# [Exercise details]
Each line from the one containing "PTMA, SOD2, STMN1" to the end of the listing below should be repeated exactly, with no other line included.

--- START ---

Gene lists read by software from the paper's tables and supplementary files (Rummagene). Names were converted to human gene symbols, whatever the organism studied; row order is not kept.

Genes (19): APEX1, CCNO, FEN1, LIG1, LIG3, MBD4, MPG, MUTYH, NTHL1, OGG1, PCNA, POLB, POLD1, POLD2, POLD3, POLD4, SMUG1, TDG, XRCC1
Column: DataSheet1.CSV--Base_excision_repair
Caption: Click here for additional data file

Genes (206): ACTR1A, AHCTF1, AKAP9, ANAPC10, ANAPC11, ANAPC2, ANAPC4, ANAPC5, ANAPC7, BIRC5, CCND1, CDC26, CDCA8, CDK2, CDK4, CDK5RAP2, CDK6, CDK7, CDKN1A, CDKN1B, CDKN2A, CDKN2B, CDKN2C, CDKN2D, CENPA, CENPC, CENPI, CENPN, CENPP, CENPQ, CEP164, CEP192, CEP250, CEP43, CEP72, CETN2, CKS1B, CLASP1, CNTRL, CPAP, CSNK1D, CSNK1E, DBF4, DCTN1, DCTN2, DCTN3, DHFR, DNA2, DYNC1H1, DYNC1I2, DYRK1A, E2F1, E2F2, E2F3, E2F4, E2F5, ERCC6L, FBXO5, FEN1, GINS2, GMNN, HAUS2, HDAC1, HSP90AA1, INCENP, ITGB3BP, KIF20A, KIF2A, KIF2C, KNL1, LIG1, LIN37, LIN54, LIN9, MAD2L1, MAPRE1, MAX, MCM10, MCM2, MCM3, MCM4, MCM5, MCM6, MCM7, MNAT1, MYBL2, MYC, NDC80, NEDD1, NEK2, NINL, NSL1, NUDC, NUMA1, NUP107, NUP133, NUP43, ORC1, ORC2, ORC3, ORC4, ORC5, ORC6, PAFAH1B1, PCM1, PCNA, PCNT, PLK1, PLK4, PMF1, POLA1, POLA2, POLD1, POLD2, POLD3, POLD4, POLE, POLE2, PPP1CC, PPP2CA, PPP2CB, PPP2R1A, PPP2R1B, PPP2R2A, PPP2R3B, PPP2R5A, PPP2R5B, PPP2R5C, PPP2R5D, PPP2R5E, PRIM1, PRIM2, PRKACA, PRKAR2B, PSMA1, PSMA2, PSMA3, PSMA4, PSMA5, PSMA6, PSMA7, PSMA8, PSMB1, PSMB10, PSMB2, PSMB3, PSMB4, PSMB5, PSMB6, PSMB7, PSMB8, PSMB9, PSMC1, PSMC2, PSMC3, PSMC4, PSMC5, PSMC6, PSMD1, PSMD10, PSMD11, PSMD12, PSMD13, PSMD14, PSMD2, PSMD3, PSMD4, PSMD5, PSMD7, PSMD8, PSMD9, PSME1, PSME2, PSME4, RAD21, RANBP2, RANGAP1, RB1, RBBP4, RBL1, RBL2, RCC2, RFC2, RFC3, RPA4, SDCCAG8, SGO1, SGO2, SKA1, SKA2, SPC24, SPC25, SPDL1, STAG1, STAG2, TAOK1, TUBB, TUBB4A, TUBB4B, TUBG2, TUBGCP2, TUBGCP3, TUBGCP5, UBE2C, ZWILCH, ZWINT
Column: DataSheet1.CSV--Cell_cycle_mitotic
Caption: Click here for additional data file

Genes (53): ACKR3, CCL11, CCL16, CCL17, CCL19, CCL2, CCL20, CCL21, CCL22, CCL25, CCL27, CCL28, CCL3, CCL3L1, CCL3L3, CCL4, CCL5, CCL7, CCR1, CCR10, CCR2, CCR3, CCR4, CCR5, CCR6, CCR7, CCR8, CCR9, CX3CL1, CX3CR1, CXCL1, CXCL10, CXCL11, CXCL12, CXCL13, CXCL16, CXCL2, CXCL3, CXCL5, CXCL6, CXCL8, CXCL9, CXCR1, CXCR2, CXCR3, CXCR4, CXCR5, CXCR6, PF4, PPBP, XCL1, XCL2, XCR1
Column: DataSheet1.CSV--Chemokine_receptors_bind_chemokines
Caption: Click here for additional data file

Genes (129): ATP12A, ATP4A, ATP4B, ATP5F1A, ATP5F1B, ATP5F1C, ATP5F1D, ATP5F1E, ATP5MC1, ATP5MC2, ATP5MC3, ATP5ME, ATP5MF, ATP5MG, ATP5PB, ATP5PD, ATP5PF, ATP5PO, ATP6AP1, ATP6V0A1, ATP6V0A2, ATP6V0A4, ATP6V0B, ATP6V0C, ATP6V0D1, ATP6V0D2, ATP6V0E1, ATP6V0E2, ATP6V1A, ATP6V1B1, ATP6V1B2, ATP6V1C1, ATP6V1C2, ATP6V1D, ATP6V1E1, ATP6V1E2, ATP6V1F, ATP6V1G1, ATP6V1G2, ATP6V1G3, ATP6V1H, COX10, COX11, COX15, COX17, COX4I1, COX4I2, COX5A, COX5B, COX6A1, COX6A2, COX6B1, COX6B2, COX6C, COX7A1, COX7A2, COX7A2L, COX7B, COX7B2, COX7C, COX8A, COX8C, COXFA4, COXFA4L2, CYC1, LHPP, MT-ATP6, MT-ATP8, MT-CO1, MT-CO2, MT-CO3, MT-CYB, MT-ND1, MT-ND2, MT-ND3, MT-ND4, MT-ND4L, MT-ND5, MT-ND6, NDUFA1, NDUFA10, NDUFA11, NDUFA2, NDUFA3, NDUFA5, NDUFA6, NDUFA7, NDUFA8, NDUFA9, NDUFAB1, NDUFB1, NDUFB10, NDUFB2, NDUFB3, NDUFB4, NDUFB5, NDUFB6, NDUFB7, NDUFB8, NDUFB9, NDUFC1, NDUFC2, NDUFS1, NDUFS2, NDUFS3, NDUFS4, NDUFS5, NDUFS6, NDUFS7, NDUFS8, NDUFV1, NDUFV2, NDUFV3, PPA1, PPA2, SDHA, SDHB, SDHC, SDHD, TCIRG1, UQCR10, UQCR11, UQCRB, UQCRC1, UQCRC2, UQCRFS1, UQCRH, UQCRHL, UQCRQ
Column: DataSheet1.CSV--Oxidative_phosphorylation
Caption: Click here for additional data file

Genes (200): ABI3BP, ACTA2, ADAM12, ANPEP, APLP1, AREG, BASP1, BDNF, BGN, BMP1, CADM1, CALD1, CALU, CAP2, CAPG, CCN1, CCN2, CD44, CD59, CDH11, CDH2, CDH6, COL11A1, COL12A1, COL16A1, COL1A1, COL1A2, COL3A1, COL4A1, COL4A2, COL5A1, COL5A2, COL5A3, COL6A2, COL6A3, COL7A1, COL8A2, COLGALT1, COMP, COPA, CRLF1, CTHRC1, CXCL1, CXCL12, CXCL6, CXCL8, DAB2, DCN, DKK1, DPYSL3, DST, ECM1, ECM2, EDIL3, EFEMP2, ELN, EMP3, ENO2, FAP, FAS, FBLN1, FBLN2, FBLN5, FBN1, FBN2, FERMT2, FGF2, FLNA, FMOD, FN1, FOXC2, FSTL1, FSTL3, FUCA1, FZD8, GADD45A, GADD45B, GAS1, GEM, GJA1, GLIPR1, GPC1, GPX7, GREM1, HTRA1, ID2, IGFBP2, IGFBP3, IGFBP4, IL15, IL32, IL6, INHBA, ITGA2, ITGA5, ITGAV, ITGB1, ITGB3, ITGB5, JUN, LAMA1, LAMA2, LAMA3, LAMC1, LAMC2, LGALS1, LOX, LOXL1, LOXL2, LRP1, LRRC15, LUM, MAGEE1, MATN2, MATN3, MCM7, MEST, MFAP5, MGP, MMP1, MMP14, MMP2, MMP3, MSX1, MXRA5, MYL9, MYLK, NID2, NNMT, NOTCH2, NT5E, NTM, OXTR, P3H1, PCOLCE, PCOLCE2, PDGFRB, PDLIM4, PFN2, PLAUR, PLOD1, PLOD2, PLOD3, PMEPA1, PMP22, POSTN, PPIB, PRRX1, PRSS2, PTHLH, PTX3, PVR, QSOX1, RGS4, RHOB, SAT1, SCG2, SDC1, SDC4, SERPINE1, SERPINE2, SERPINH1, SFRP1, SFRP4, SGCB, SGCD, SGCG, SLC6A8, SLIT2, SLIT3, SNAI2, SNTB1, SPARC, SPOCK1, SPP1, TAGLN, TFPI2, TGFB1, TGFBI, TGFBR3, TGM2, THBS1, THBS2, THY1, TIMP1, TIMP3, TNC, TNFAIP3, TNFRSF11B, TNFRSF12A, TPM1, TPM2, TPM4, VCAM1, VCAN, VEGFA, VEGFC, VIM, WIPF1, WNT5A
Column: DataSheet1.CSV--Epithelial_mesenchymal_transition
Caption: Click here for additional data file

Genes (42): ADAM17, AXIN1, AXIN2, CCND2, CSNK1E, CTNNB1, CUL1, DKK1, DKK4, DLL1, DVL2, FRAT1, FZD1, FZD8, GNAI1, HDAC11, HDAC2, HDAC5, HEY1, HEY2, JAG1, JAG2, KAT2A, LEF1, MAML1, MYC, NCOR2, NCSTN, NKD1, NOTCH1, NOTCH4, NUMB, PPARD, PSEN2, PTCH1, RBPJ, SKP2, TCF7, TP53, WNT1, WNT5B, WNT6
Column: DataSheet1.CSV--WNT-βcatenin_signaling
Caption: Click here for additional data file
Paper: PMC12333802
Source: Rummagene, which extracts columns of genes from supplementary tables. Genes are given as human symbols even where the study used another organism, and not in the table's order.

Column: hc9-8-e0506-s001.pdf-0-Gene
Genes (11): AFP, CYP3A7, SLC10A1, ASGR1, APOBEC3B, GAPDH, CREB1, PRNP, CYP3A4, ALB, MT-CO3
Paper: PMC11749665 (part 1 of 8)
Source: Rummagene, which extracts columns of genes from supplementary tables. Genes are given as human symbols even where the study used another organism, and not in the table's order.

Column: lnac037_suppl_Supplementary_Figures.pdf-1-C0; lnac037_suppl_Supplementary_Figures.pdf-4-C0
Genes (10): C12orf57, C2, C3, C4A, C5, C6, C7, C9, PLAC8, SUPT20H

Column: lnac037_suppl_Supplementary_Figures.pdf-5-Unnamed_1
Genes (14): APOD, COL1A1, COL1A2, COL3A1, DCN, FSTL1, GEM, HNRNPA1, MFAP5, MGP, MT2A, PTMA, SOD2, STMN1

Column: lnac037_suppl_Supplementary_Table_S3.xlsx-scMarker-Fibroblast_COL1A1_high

--- END ---

# [Reply to the task]
Genes (14): APOD, COL1A1, COL1A2, COL3A1, DCN, FSTL1, GEM, HNRNPA1, MFAP5, MGP, MT2A, PTMA, SOD2, STMN1

Column: lnac037_suppl_Supplementary_Table_S3.xlsx-scMarker-Fibroblast_COL1A1_high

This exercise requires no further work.